WHAT IS BEING ASKED ::
Set down, exactly as written, every line from the one containing "Genes: WP_000264089.1" through the end of the listing.
BEGIN
Xenobiotics metabolism in Bacillus cereus BAG1X1 1
Subsystem of AGORA2 Bacillus cereus BAG1X1 1, a genome-scale metabolic model of Bacillus cereus BAG1X1 1, version 2.01. It holds 41 reactions and 50 genes.

1. alcophosphamide:NAD+ oxidoreductase
   Aldophosphamide + proton + Nicotinamide adenine dinucleotide - reduced ⇌ Alcophosphamide + Nicotinamide adenine dinucleotide  (cytosol)
   Genes: WP_016081417.1 or ICC_RS14315 or WP_016082760.1 or ICC_RS05810 or ICC_RS16355 or ICC_RS27335

2. benzene-1,4-dicarboxylate, NADH:oxygen oxidoreductase
   1,4-Benzenedicarboxylic acid + proton + Nicotinamide adenine dinucleotide - reduced + O2 → (3S,4R)-3,4-Dihydroxycyclohexa-1,5-diene-1,4-dicarboxylate + Nicotinamide adenine dinucleotide  (cytosol)
   Genes: WP_016082300.1

3. 2-carboxybenzaldehyde dehydrogenase
   Water + Nicotinamide adenine dinucleotide + o-Formylbenzoic acid ⇌ 2 proton + Nicotinamide adenine dinucleotide - reduced + Phthalate  (cytosol)
   Genes: ICC_RS15675 or ICC_RS08750 or WP_016080543.1 or WP_016081670.1

4. Cycloeucalenol lyase (cyclopropane-decyclizing)
   Cycloeucalenol ⇌ Obtusifoliol  (cytosol)
   Genes: WP_016082031.1

5. Cyclohexylamine:oxygen oxidoreductase (deaminating)
   Cyclohexylamine + Water + O2 → Cyclohexanone + Hydrogen peroxide + Ammonium  (cytosol)
   Genes: WP_016080189.1 or ICC_RS05510

6. cyclohexane-1,2-dione acylhydrolase (decyclizing)
   6-Oxohexanoate + proton ⇌ Cyclohexan-1,2-dione + Water  (cytosol)
   Genes: ICC_RS30745 or WP_016083963.1

7. Acetyl-CoA:chloramphenicol O3-acetyltransferase
   Acetyl-CoA + Chloramphenicol ⇌ Chloramphenicol 3-acetate + Coenzyme A  (cytosol)
   Genes: ICC_RS04040 or WP_016080010.1

8. cis-3-Chloro-2-propene-1-ol:NAD+ oxidoreductase
   cis-3-Chloro-2-propene-1-ol + Nicotinamide adenine dinucleotide ⇌ cis-3-Chloroallyl aldehyde + proton + Nicotinamide adenine dinucleotide - reduced  (cytosol)
   Genes: WP_016081417.1 or ICC_RS14315 or ICC_RS16355 or WP_016082760.1 or ICC_RS05810 or ICC_RS27335

9. Cyromazine hydrolase
   Cyclopropylmelamine + Water + proton ⇌ N-Cyclopropylammeline + Ammonium  (cytosol)
   Genes: ICC_RS06025

10. N-Cyclopropylammeline Hydrolase
   N-Cyclopropylammeline + Water + proton ⇌ N-Cyclopropylammelide + Ammonium  (cytosol)
   Genes: ICC_RS06025

11. N-Cyclopropylammelide Hydrolase
   N-Cyclopropylammelide + Water + proton ⇌ Cyanuric acid + Cyclopropylamine  (cytosol)
   Genes: ICC_RS06025

12. Malonyl-CoA:3,4-dichloroaniline N-malonyltransferase
   3,4-Dichloroaniline + Malonyl-CoA ⇌ N-(3,4-Dichlorophenyl)-malonamate + Coenzyme A  (cytosol)
   Genes: WP_016081363.1 or ICC_RS10445 or WP_016080780.1 or WP_016081868.1

13. Dichloromethane chloride-lyase (chloride-hydrolysing)
   Dichloromethane + Water ⇌ 2 Hydrochloric Acid + formaldehyde  (cytosol)
   Genes: ICC_RS21450

14. formaldehyde:NAD+ oxidoreductase (mycothiol-formylating)
   formaldehyde + Mycothiol + Nicotinamide adenine dinucleotide ⇌ proton + Nicotinamide adenine dinucleotide - reduced + S-Formylmycothiol  (cytosol)
   Genes: ICC_RS15675 or ICC_RS08750 or WP_016080543.1 or WP_016081670.1

15. 5,6-dihydro-5-fluorouracil amidohydrolase
   5,6-Dihydro-5-fluorouracil + Water ⇌ alpha-Fluoro-beta-ureidopropionic acid + proton  (cytosol)
   Genes: ICC_RS16500 or ICC_RS11840 or ICC_RS10665

16. Diisopropyl-fluorophosphate fluorohydrolase
   Water + Isoflurophate ⇌ Diisopropyl phosphate + 2 proton + Hydrogen fluoride  (cytosol)
   Genes: WP_016080856.1

17. 5-deoxy-5-fluorocytidine aminohydrolase
   5-Deoxy-5-fluorocytidine + Water + proton ⇌ 5-Deoxy-5-fluorouridine + Ammonium  (cytosol)
   Genes: ICC_RS06745

18. S-adenosyl-L-methionine:erythromycin-D 3-O-methyltransferase
   S-Adenosyl-L-homocysteine + Erythromycin B + proton ⇌ S-Adenosyl-L-methionine + Erythromycin D  (cytosol)
   Genes: WP_016082457.1 or ICC_RS21400

19. S-adenosyl-L-methionine:erythromycin-C 3-O-methyltransferase
   S-Adenosyl-L-homocysteine + Erythromycin A + proton ⇌ S-Adenosyl-L-methionine + Erythromycin C  (cytosol)
   Genes: ICC_RS21400 or WP_016082457.1

20. ATP:5-fluorodeoxyuridine 5-phosphotransferase
   5-Fluorodeoxyuridine + ATP ⇌ 5-Fluorodeoxyuridine monophosphate + ADP  (cytosol)
   Genes: WP_016082320.1

21. 5-fluorouridine monophosphate:diphosphate phospho-alpha-D-ribosyl-transferase
   5-Fluorouracil + proton + 5-Phospho-alpha-D-ribose 1-diphosphate ⇌ 5-Fluorouridine monophosphate + Diphosphate  (cytosol)
   Genes: WP_016083738.1 or ICC_RS29455

22. ATP:guanidinoethyyl-methyl-phosphate phosphotransferase
   ATP + Guanidinoethyl methyl phosphate ⇌ ADP + proton + N-Phosphoguanidinoethyl methyl phosphate  (cytosol)
   Genes: ICC_RS07710

23. 2-hydroxybiphenyl-2-sulfinate sulfohydrolase
   Water + 2-(2-Hydroxyphenyl)benzenesulfinate ⇌ 2-Hydroxybiphenyl + proton + Sulfite  (cytosol)
   Genes: WP_029443163.1 or ICC_RS07595

24. Trichloroethanol:NAD+ Oxidoreductase, EC 1.1.1.1
   Chloral Hydrate + proton + Nicotinamide adenine dinucleotide - reduced → Trichloroethanol + Water + Nicotinamide adenine dinucleotide  (cytosol)
   Genes: WP_016081417.1 or ICC_RS14315 or ICC_RS16355 or WP_016082760.1 or ICC_RS05810 or ICC_RS27335

25. 4-Hydroxymethylsalicylaldehyde: NAD+ Oxidoreductase
   2-Hydroxy-4-hydroxymethyl-benzaldehyde + Water + Nicotinamide adenine dinucleotide ⇌ 4-Hydroxymethylsalicylate + 2 proton + Nicotinamide adenine dinucleotide - reduced  (cytosol)
   Genes: ICC_RS15675 or ICC_RS08750 or WP_016080543.1 or WP_016081670.1

26. 1-Hydroxy-2-naphthaldehyde: NAD+ Oxidoreductase
   1-Hydroxy-2-naphthaldehyde + Water + Nicotinamide adenine dinucleotide ⇌ 1-Hydroxy-2-naphthoate + 2 proton + Nicotinamide adenine dinucleotide - reduced  (cytosol)
   Genes: ICC_RS08750 or ICC_RS15675 or WP_016081670.1 or WP_016080543.1

27. 4-hydroxy-5-phenyltetrahydro-1,3-oxazin-2-one:NAD+ oxidoreductase
   4-Hydroxy-5-phenyltetrahydro-1,3-oxazin-2-one + Nicotinamide adenine dinucleotide ⇌ 5-Phenyl-1,3-oxazinane-2,4-dione + proton + Nicotinamide adenine dinucleotide - reduced  (cytosol)
   Genes: ICC_RS14315 or WP_016081417.1 or ICC_RS16355 or ICC_RS05810 or WP_016082760.1 or ICC_RS27335

28. Isopenicillin N epimerase?è
   Isopenicillin N ⇌ Penicillin N  (cytosol)
   Genes: WP_016081266.1 or WP_000868676.1 or WP_016081265.1

29. ATP:5-methyldeoxycytidine-5-phosphate phosphotransferase
   ATP + Deoxy-5-methylcytidylate ⇌ 5-Methyldeoxycytidine diphosphate + ADP  (cytosol)
   Genes: WP_000042669.1 or WP_001248059.1

30. 3-Methylsalicylaldehyde: NAD+ Oxidoreductase
   Water + 2-Hydroxy-3-methylbenzaldehyde + Nicotinamide adenine dinucleotide ⇌ 3-Methylsalicylate + 2 proton + Nicotinamide adenine dinucleotide - reduced  (cytosol)
   Genes: WP_016081670.1 or WP_016080543.1 or ICC_RS08750 or ICC_RS15675

31. 1-Naphthaldehyde: NAD+ Oxidoreductase
   1-Naphthaldehyde + Water + Nicotinamide adenine dinucleotide ⇌ alpha-Naphthoic acid + 2 proton + Nicotinamide adenine dinucleotide - reduced  (cytosol)
   Genes: WP_016081670.1 or WP_016080543.1 or ICC_RS08750 or ICC_RS15675

32. 2-Naphthaldehyde: NAD+ Oxidoreductase
   2-Naphthaldehyde + Water + Nicotinamide adenine dinucleotide ⇌ beta-Naphthoic acid + 2 proton + Nicotinamide adenine dinucleotide - reduced  (cytosol)
   Genes: ICC_RS08750 or ICC_RS15675 or WP_016081670.1 or WP_016080543.1

33. Penicillin hydrolase
   Water + Penicillin ⇌ proton + Penicilloic acid  (cytosol)
   Genes: ICC_RS16500 or ICC_RS11840 or ICC_RS10665

34. Penicillin G Hydrolase
   Water + Penicillin G → Benzylpenicilloic acid + proton  (cytosol)
   Genes: ICC_RS10665 or ICC_RS11840 or ICC_RS16500

35. Paraoxon Hydrolase
   Water + Paraoxon ⇌ 4-nitrophenolate + Diethylphosphoric acid + proton  (cytosol)
   Genes: ICC_RS20845 or WP_016082378.1

36. Parathion Hydrolase
   Water + Parathion ⇌ 4-nitrophenolate + Diethylthiophosphoric acid + proton  (cytosol)
   Genes: ICC_RS20845 or WP_016082378.1

37. 2-phenyl-1,3-propanediol monocarbamate:NAD+ oxidoreductase
   2-Phenyl-1,3-propanediol monocarbamate + Nicotinamide adenine dinucleotide ⇌ 3-Carbamoyl-2-phenylpropionaldehyde + proton + Nicotinamide adenine dinucleotide - reduced  (cytosol)
   Genes: ICC_RS27335 or WP_016081417.1 or ICC_RS14315 or WP_016082760.1 or ICC_RS05810 or ICC_RS16355

38. ATP:streptomycin 6-phosphotransferase
   ATP + Streptomycin ⇌ ADP + Streptomycin 6-phosphate  (cytosol)
   Genes: ICC_RS00315 or ICC_RS00320

39. trans-3-Chloro-2-propene-1-ol:NAD+ oxidoreductase
   Nicotinamide adenine dinucleotide + trans-3-Chloro-2-propene-1-ol ⇌ proton + Nicotinamide adenine dinucleotide - reduced + trans-3-Chloroallyl aldehyde  (cytosol)
   Genes: ICC_RS16355 or WP_016082760.1 or ICC_RS05810 or WP_016081417.1 or ICC_RS14315 or ICC_RS27335

40. 6-thioinosine 5-monophosphate:NAD+ oxidoreductase
   6-Thioinosine 5-monophosphate + Water + Nicotinamide adenine dinucleotide ⇌ 6-Thioxanthine 5-monophosphate + proton + Nicotinamide adenine dinucleotide - reduced  (cytosol)
   Genes: WP_000264089.1

41. ATP:viomycin O-phosphotransferase
   ATP + Viomycin ⇌ ADP + proton + O-Phosphoviomycin  (cytosol)
   Genes: WP_000715464.1 or WP_000977679.1 or ICC_RS06145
END
TASK OUTPUT ::
   Genes: WP_000264089.1

41. ATP:viomycin O-phosphotransferase
   ATP + Viomycin ⇌ ADP + proton + O-Phosphoviomycin  (cytosol)
   Genes: WP_000715464.1 or WP_000977679.1 or ICC_RS06145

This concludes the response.